US Individual Retirement Plans – IRA and Roth IRA

IRA stands for Individual Retirement Account, the full name is Individual Retirement Account, also known as traditional IRA. This is a savings retirement plan that you create, fund, operate, and withdraw completely by yourself. It is characterized by:

No need to go through the employer: IRA only needs you to decide to open the plan, and you can go directly to the bank or financial institution to open an account. There is no limit to the number of accounts, and you decide how much to save and which IRA account to save each year. But when you file your taxes every year, remember to give the accountant the amount of contributions to all your IRA accounts for the year.

 

Type of contribution funds: The funds invested in the IRA account cannot be higher than the labor income of the year. That is to say, both full-time and part-time jobs must be Earned Income from labor income before they can be used as IRA contributions, such as: wages, bonuses, commissions, tips, self-employed profits, etc.

The operation of account funds is flexible: deposit funds can be handled by going to the bank or their related apps. Before withdrawing, the funds in the account can be invested in stocks, funds, bonds, etc. according to your preferences.

Contribution limit: If (in 2022) single income does not exceed $68,000 (couple $109,000), then the contribution (contribution) to the IRA account can be up to $6,000 in that year (people over 50 years old can add $1,000 to a maximum of $7,000).

Annual deposit time: 1/1 of each year to 4/15 of the second year. So in addition to 365 days in a year, you can also deposit for the previous year in the first 4.5 months of the second year. For the overlapping four and a half months, you can choose to contribute for the previous year or for the current year.

Withdrawal age: Since it is a retirement account, it must meet certain conditions before it can be withdrawn. The earliest withdrawal age for the first time is 59.5 years old, below this age there will be a fine of 10% of income tax; the latest withdrawal age for the first time is 72 years old on April 1st of the second year.

Upper age limit for deposits: Starting in 2020, there is no maximum age limit.

Delayed tax payment: Although in practice we often deposit tax-deducted income in IRA, when filing taxes, as long as your income meets the corresponding requirements, the funds invested in IRA that year will be defined as pre-tax income.
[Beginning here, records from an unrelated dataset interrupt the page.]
Citric acid cycle in Clostridium cocleatum ATCC 29902
Subsystem of AGORA2 Clostridium cocleatum ATCC 29902, a genome-scale metabolic model of Clostridium cocleatum ATCC 29902, version 2.01. It holds 10 reactions and 7 genes.

reaction | equation | compartment | EC | gene rule | PMID
ACONTa: aconitase (half-reaction A, Citrate hydro-lyase) | Citrate <=> cis-Aconitate + H2O | cytosol | 4.2.1.3 | unknown gene and BMW96_RS05385 | -
ACONTb: aconitase (half-reaction B, Isocitrate hydro-lyase) | cis-Aconitate + H2O <=> Isocitrate | cytosol | 4.2.1.3 | unknown gene and BMW96_RS05385 | -
ICDHx: isocitrate dehydrogenase NAD | Isocitrate + NAD+ <=> 2-Oxoglutarate + CO2 + NADH | cytosol | 1.1.1.41 | BMW96_RS05390 | -
ICDHyr: isocitrate dehydrogenase (NADP) | Isocitrate + NADP+ <=> 2-Oxoglutarate + CO2 + NADPH | cytosol | 1.1.1.42 | - | -
FRD3: fumarate reductase | 2-Demethylmenaquinol 8 + Fumarate => 2-Demethylmenaquinone 8 + Succinate | cytosol | 1.3.99.1 | - | -
FRD7: fumarate reductase | Fumarate + Ubiquinol-8 => Ubiquinone-8 + Succinate | cytosol | 1.3.99.1 | - | -
FUM: Fumarase | Fumarate + H2O <=> L-malate | cytosol | 4.2.1.2 | BMW96_RS04685 or BMW96_RS04680 | -
MDH: Malate Dehydrogenase | L-malate + NAD+ <=> H+ + NADH + Oxaloacetate | cytosol | 1.1.1.299, 1.1.1.37 | BMW96_RS09600 | -
OAASr: Oxaloacetate synthase, reversible | Citrate + CoA + H+ <=> Acetyl-CoA + H2O + Oxaloacetate | cytosol | 2.3.3.1, 2.3.3.3, 4.1.3.7 | BMW96_RS11845 | -
PPCKr: phosphoenolpyruvate carboxykinase | ATP + Oxaloacetate <=> ADP + CO2 + Phosphoenolpyruvate | cytosol | 4.1.1.49 | BMW96_RS04355 | -

Genes: BMW96_RS05385, BMW96_RS04685, BMW96_RS04680, BMW96_RS05390, BMW96_RS09600, BMW96_RS11845, BMW96_RS04355
Organism: Rattus norvegicus (translated from human by orthology)
Evidence: text mining, prediction, high-throughput screens or automatic expansion of pathway diagrams; not curated as such by hand

Text-mined or predicted regulation:
Transcription factors without a cited paper, each regulates transcription of [this gene product]: A0A8I5ZMQ8, A6IBW0, A6JIQ4, A6JL60, A6KID6, E2f6, Ep300, Fos, Gata1, Gata2, Jun, Jund, Max, Myc, Nrf1, Sirt6, Tal1, Trim28 [ENCODE-distal]; Cebpb [ENCODE-distal, RegNetwork, TRED, DoRothEA confidence D]; Foxa1 [PAZAR, DoRothEA confidence D]; Hnf4a [ARACNe-GTEx, PAZAR, DoRothEA confidence D]; Nfic, Tfap2a [RegNetwork, TRED, DoRothEA confidence D]

Target: Adh6
Identifier: A0A8I6ATS6
S-adenosylmethioninamine biosynthesis in Prochlorococcus marinus str. NATL2A

Class: Amine and polyamine biosynthesis. Proteins placed by automatic annotation (unreviewed entries).

Sub-pathway: S-adenosylmethioninamine from S-adenosyl-L-methionine
Step 1 of 1: adenosylmethionine decarboxylase (EC 4.1.1.50). Genes: speH (PMN2A_1144, Q46IP4)
  S-adenosyl-L-methionine + H(+) = S-adenosyl 3-(methylsulfanyl)propylamine + CO2 [RHEA:15981]
Organism: Panacagrimonas perspica. Proteins placed by automatic annotation (unreviewed entries).

Sub-pathway: S-adenosylmethioninamine from S-adenosyl-L-methionine
Step 1 of 1: adenosylmethionine decarboxylase (EC 4.1.1.50). Genes: speD (DFR24_2538, A0A4R7P347)
  S-adenosyl-L-methionine + H(+) = S-adenosyl 3-(methylsulfanyl)propylamine + CO2 [RHEA:15981]

Pathway: S-adenosylmethioninamine biosynthesis (amine and polyamine biosynthesis) in Panacagrimonas perspica.
Organism: Actinopolyspora lacussalsi subsp. righensis. Proteins placed by automatic annotation (unreviewed entries).

Sub-pathway: S-adenosylmethioninamine from S-adenosyl-L-methionine
Step 1 of 1: adenosylmethionine decarboxylase (EC 4.1.1.50). Genes: speH (SAMN04487904_107268, A0A1I7ANE9)
  S-adenosyl-L-methionine + H(+) = S-adenosyl 3-(methylsulfanyl)propylamine + CO2 [RHEA:15981]

Pathway: S-adenosylmethioninamine biosynthesis (amine and polyamine biosynthesis) in Actinopolyspora lacussalsi subsp. righensis.
S-adenosylmethioninamine biosynthesis in Agrocybe pediades

Class: Amine and polyamine biosynthesis. Proteins placed by automatic annotation (unreviewed entries).

Other members. Genes: D9613_000601 (A0A8H4QZQ0)
4-Aminobutanoate Degradation I (PW366679)

Organism: Campylobacter gracilis RM3268
Category: Metabolic
Propagated by homology from PW002068

Proteins
ALDEHYDE DEHYDROGENASE; Glutamate-1-semialdehyde 2,1-aminomutase

Genes in the diagram
CAMGR0001_2585, argD

Compounds and other labels in the diagram
Hydrogen Ion; L-Glutamic acid; NAD; NADH; Oxoglutaric acid; Protein; Putrescine; Succinic acid; Succinic acid semialdehyde; Water; γ-Aminobutyric acid

Description
Putrescine is an organic chemical produced when amino acids are broken down in organsisms, both living and dead. It can be used as a carbon and nitrogen source in E. coli, and is broken down into gamma-aminobutyric acid (GABA). In this pathway, GABA from putrescine degradation reacts with oxoglutaric acid in a reversible reaction catalyzed by 4-aminobutyrate aminotransferase. This reaction forms succinic acid semialdehyde, as well as L-glutamic acid as a byproduct. Succinic acid semialdehyde is then converted to succinic acid in a reaction catalyzed by succinate-semialdehyde dehydrogenase, using NAD as a cofactor. Succinic acid can then be used by the bacteria in the TCA cycle.
Arabinogalactan biosynthesis
- D Arabinose + H+ + NADPH => Arabl D c + NADP+ in the cytosol. ALDR, no gene assigned.
- Arabl D c + NAD+ => H+ + NADH + D-Xylulose in the cytosol. AL4D, encoded by NODE_2_length_509190_cov_56_511901_25.

Ubiquinone Biosynthesis
- 2-Demethylmenaquinone 8 + S-Adenosyl-L-methionine + H+ => S-Adenosyl-L-homocysteine + Menaquinol 8 in the cytosol. S-adenosylmethione:2-demthylmenaquinone methyltransferase (menaquinone 8), encoded by NODE_2_length_509190_cov_56_511901_284.

Heavy Metal Tolerance
- Arsenite [cytosol] + H+ [periplasm] => Arsenite [periplasm] + H+ [cytosol]. Arsenite transporter via proton antiport  periplasm, encoded by NODE_32_length_53603_cov_62_206041_8.
- Copper [cytosol] + H+ [periplasm] + Potassium [periplasm] => Copper [periplasm] + H+ [cytosol] + Potassium [cytosol]. Copper  Cu2  transport out via proton antiport  periplasm, encoded by NODE_10_length_189816_cov_58_594095_176.

arsenate detoxification II
- Arsenate + Reduced thioredoxin + 2 H+ => Arsenite + H2O + Oxidized thioredoxin in the cytosol. Arsenate reductase (thioredoxin) (EC 1.20.4.1, 1.20.4.4), encoded by NODE_37_length_43409_cov_44_514754_10.

Alternate Carbon and Nitrogen source, Nucleotide Metabolism
- 3-Ureidoisobutyrate + H2O + 2 H+ => L-3-Amino-isobutanoate + CO2 + Ammonium in the cytosol. Beta ureidopropionase, encoded by NODE_1_length_707657_cov_58_370032_358.

ROS Detoxification
- 2 Hydrogen peroxide => 2 H2O + O2 in the cytosol. Catalase (EC 1.11.1.21, 1.11.1.6), encoded by NODE_11_length_171757_cov_43_788754_138 or NODE_15_length_137859_cov_49_333319_81 or NODE_38_length_42990_cov_50_996806_31 or NODE_3_length_455574_cov_64_963465_22 or NODE_41_length_34577_cov_48_366408_12.
- 2 H+ + 2 Superoxide anion => Hydrogen peroxide + O2 in the cytosol. Superoxide dismutase (EC 1.15.1.1), encoded by NODE_24_length_82487_cov_65_037372_34 or NODE_2_length_509190_cov_56_511901_74.

Sulfite metabolism
- Hydrogen cyanide + Thiosulfate => H+ + Sulfite + Thiocyanate in the cytosol. Cyanide sulfurtransferase (EC 2.8.1.1), encoded by NODE_1_length_707657_cov_58_370032_469 or NODE_1_length_707657_cov_58_370032_711 or NODE_24_length_82487_cov_65_037372_32 or NODE_2_length_509190_cov_56_511901_6 or NODE_3_length_455574_cov_64_963465_247 or NODE_5_length_384116_cov_53_306929_126 or NODE_6_length_326957_cov_53_616482_61.

Membrane bioenergetics
- 4 H+ [cytosol] + Menaquinol 7 [cytosol] + 0.5 O2 [cytosol] => H2O [cytosol] + 4 H+ [extracellular space] + Menaquinone 7 [cytosol]. Menauinol oxidase  72 protons, no gene assigned.
- FMN C17H19N4O9P + H+ + NADPH => Flavin mononucleotide reduced C17H21N4O9P + NADP+ in the cytosol. FMN reductase  NADPH dependent, no gene assigned.

Alternate Carbon and Nitrogen source, Ectoine Metabolism
- L-2,4-Diaminobutanoate + 2-Oxoglutarate + H+ <=> L-Aspartate 4-semialdehyde + L-Glutamate in the cytosol. DABA aminotransferase, encoded by NODE_6_length_326957_cov_53_616482_158.

Phenylacetyl-CoA pathway
- 1,2-Dihydroxy-1,2-dihydrophenylacetyl-CoA + CoA + 2 H2O => (3S)-3-Hydroxyadipyl-CoA + Acetyl-CoA + Hydrogen + H+ in the cytosol. 1,2-Dihydroxy-1,2-dihydrophenylacetyl-CoA Hydratase/Isomerase/Ketothiolase complex, encoded by NODE_19_length_117338_cov_49_633373_29 and NODE_26_length_80000_cov_48_338644_41.
- (3S)-3-Hydroxyadipyl-CoA => Hydrogen + 3-Oxoadipyl-CoA in the cytosol. 3-hydroxyadipyl-CoA dehydrogenase, no gene assigned.

Pyrimidine metabolism (De novo)
- N-Carbamoyl-L-aspartate + H+ <=> (S)-Dihydroorotate + H2O in the cytosol. DHR_1, encoded by NODE_19_length_117338_cov_49_633373_101.

Inositol Metabolism
- D-2,3-Diketo 4-deoxy-epi-inositol + H2O => 2-Deoxy-5-keto-D-gluconic acid + H+ in the cytosol. D-2,3-Diketo 4-deoxy-epi-inositol dehydratase (EC 3.7.1), encoded by NODE_5_length_384116_cov_53_306929_115 and NODE_5_length_384116_cov_53_306929_116.
- CoA + Malonate semialdehyde + NAD+ => Acetyl-CoA + CO2 + NADH in the cytosol. Methylmalonate-semialdehyde dehydrogenase (malonic semialdehyde) (EC 1.2.1.18, 1.2.1.27), encoded by NODE_3_length_455574_cov_64_963465_289.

That is, when you file a tax return, your total income will be deducted from the amount invested in the IRA for the year. Invisible income and taxes are likely to be reduced. And the money in the IRA account will not be taxed until you withdraw it in retirement.

​In the following special-purpose situations, you can receive IRA in advance and only need to pay taxes without penalty:

for higher education.

Receive up to $10,000 for your first home purchase.

Unsubsidized medical bills up to 7.5% of income.

Pay Medicare premiums when you are unemployed (more than 12 weeks).

A fixed amount of cash will be withdrawn every year for the rest of your life.

Active duty military with more than 179 days of service.

permanent disability.

 

There is another popular individual retirement plan: the Roth IRA. Similar to IRA, but Roth IRA differs from IRA in the following ways:

Contribution limit: If your single income (in 2022) does not exceed $129,000 (couple $204,000), then the total contribution (contribution) in the personal Roth IRA account this year is up to $6,000, and those over 50 years old can add $1,000, which is a maximum of $7,000.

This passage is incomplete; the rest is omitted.